(Excerpts from a dataset)
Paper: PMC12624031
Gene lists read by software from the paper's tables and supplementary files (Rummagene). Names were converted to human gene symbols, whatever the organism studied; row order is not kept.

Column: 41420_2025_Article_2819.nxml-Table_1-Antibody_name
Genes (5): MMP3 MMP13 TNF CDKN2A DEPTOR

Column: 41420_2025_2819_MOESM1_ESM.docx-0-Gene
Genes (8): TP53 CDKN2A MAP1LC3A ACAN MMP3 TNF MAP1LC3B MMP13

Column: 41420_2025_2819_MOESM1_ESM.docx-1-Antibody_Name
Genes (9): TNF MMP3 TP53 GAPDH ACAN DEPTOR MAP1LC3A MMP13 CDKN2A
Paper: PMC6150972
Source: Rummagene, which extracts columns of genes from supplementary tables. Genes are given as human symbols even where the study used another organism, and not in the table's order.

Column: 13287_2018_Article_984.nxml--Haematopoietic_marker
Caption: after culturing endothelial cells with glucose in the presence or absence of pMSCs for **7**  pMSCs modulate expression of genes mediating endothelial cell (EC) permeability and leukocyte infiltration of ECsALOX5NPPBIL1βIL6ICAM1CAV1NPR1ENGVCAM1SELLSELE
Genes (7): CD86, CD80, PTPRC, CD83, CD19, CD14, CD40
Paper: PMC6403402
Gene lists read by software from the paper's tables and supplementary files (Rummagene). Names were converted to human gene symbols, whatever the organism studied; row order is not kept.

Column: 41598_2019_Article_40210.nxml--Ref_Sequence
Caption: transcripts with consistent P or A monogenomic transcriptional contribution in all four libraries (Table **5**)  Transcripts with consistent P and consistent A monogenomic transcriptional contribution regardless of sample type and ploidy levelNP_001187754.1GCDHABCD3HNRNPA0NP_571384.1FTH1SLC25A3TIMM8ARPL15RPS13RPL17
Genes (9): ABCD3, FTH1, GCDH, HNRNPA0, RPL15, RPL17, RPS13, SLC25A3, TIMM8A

◆ **What needs to be done**
Your answer should be the exact lines above from the one with "Column: 41420_2025_Article_2819.nxml-Table_1-Antibody_name" through the one with "Paper: PMC6150972", both included, and nothing besides.

◆ **Exercise answer**
Column: 41420_2025_Article_2819.nxml-Table_1-Antibody_name
Genes (5): MMP3 MMP13 TNF CDKN2A DEPTOR

Column: 41420_2025_2819_MOESM1_ESM.docx-0-Gene
Genes (8): TP53 CDKN2A MAP1LC3A ACAN MMP3 TNF MAP1LC3B MMP13

Column: 41420_2025_2819_MOESM1_ESM.docx-1-Antibody_Name
Genes (9): TNF MMP3 TP53 GAPDH ACAN DEPTOR MAP1LC3A MMP13 CDKN2A
Paper: PMC6150972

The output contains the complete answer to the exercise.